+++ Task material

One subsystem of Rubrobacter xylanophilus DSM 9941 SEED model (ModelSEED/ProjectNotebooks), a genome-scale metabolic model of Rubrobacter xylanophilus DSM 9941: 20 reactions and 12 genes.

reaction | equation | compartment | EC | gene rule | PMID
ATP:cobinamide Cobeta-adenosyltransferase | ATP + Cobinamide ⇌ Triphosphate + Adenosyl cobinamide | cytosol | 2.5.1.17 | peg.195 or peg.573 | -
ATP:cob(I)yrinic acid-a,c-diamide Cobeta-adenosyltransferase | ATP + Cob(I)yrinate diamide ⇌ Triphosphate + Adenosyl cobyrinate diamide | cytosol | 2.5.1.17 | peg.195 or peg.573 | -
cob(I)alamin adenosyltransferase | ATP + Cbl ⇌ Calomide + Triphosphate | cytosol | 2.5.1.17 | peg.195 or peg.573 | -
S-Adenosyl-L-methionine:1-precorrin-6Y C5,15-methyltransferase | 2 S-Adenosyl-L-methionine + Precorrin 6B ⇌ CO2 + 2 S-Adenosyl-homocysteine + 2 H+ + Precorrin 8 | cytosol | 2.1.1.132 | peg.578 | -
rxn07587 | S-Adenosyl-L-methionine + Cobalt-precorrin 5B ⇌ S-Adenosyl-homocysteine + H+ + Cobalt-precorrin 6 | cytosol | 2.1.1.195 | peg.577 | -
S-adenosyl-L-methionine:precorrin-4 C11 methyltransferase | S-Adenosyl-L-methionine + Precorrin 4 ⇌ S-Adenosyl-homocysteine + H+ + Precorrin 5 | cytosol | 2.1.1.133 | peg.576 | -
rxn07588 | S-Adenosyl-L-methionine + Cobalt-precorrin 6B ⇌ S-Adenosyl-homocysteine + H+ + Cobalt-precorrin 7 | cytosol | 2.1.1.-, 2.1.1.132 | peg.578 | -
cobalt-precorrin-4 methyltransferase | S-Adenosyl-L-methionine + Cobalt-precorrin 4 ⇌ S-Adenosyl-homocysteine + Cobalt-precorrin 5 | cytosol | 2.1.1.133 | peg.576 | -
S-Adenosyl-L-methionine:precorrin-4 C20-methyltransferase | S-Adenosyl-L-methionine + H+ + Precorrin 2 ⇌ S-Adenosyl-homocysteine + Precorrin 3A | cytosol | 2.1.1.130 | peg.575 | -
rxn07589 | S-Adenosyl-L-methionine + Cobalt-precorrin 7 ⇌ CO2 + S-Adenosyl-homocysteine + Cobalt-precorrin 8 | cytosol | 2.1.1.196 | peg.578 | -
precorrin-3B C17-methyltransferase | S-Adenosyl-L-methionine + Cobalt-precorrin 3 ⇌ S-Adenosyl-homocysteine + H+ + Cobalt-precorrin 4 | cytosol | 2.1.1.131 | peg.579 | -
S-adenosyl-L-methionine:cobalt-factor-II C20-methyltransferase | S-Adenosyl-L-methionine + Cobalt-precorrin 2 ⇌ S-Adenosyl-homocysteine + H+ + Cobalt-precorrin 3 | cytosol | 2.1.1.151 | peg.575 | -
S-Adenosyl-L-methionine:precorrin-3B C17-methyltransferase | S-Adenosyl-L-methionine + Precorrin 3B ⇌ S-Adenosyl-homocysteine + 2 H+ + Precorrin 4 | cytosol | 2.1.1.131 | peg.579 | -
precorrin-8X methylmutase | Cobalt-precorrin 8 ⇌ Cobyrinate | cytosol | 5.4.1.2 | peg.581 | -
rxn06979 | 2 H2O + 2 ATP + 2 L-Glutamine + Cobyrinate ⇌ 2 ADP + 2 Phosphate + 2 L-Glutamate + 2 H+ + Cob(II)yrinate diamide | cytosol | 6.3.1.- | peg.574 | -
Hydrogenobyrinate  <=> Hydrogenobyrinate a,c diamide | H2O + 2 ATP + 2 L-Glutamine + Hydrogenobyrinate ⇌ 2 ADP + PPi + 2 L-Glutamate + Hydrogenobyrinate diamide | cytosol | - | peg.574 | -
rxn07586 | H2O + Cobalt-precorrin 5 ⇌ H+ + Acetaldehyde + Cobalt-precorrin 5B | cytosol | 3.7.1.12 | peg.579 | -
Precorrin 8X 11,12-methylmutase | H+ + Precorrin 8 ⇌ Hydrogenobyrinate | cytosol | 5.4.1.2 | peg.581 | -
S-Adenosyl-L-methionine:uroporphyrin-III C-methyltransferase | NAD + Precorrin 2 ⇌ NADH + H+ + Sirohydrochlorin | cytosol | 1.3.1.76 | peg.1742 or peg.1745 | -
sirohydrochlorin cobalt-lyase | 2 H+ + Co2+ + Sirohydrochlorin ⇌ Cobalt-precorrin 2 | cytosol | 4.99.1.3 | peg.582 | -

Genes: peg.195, peg.573, peg.577, peg.579, peg.574, peg.578, peg.576, peg.575, peg.581, peg.582, peg.1742, peg.1745

Subsystem: Coenzyme B12 biosynthesis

++++++

__Your goal__.
Set down exactly what runs from the line containing "Precorrin 8X 11,12-methylmutase" through the last line above, both lines included.

__Response area__.
Precorrin 8X 11,12-methylmutase | H+ + Precorrin 8 ⇌ Hydrogenobyrinate | cytosol | 5.4.1.2 | peg.581 | -
S-Adenosyl-L-methionine:uroporphyrin-III C-methyltransferase | NAD + Precorrin 2 ⇌ NADH + H+ + Sirohydrochlorin | cytosol | 1.3.1.76 | peg.1742 or peg.1745 | -
sirohydrochlorin cobalt-lyase | 2 H+ + Co2+ + Sirohydrochlorin ⇌ Cobalt-precorrin 2 | cytosol | 4.99.1.3 | peg.582 | -

Genes: peg.195, peg.573, peg.577, peg.579, peg.574, peg.578, peg.576, peg.575, peg.581, peg.582, peg.1742, peg.1745

Subsystem: Coenzyme B12 biosynthesis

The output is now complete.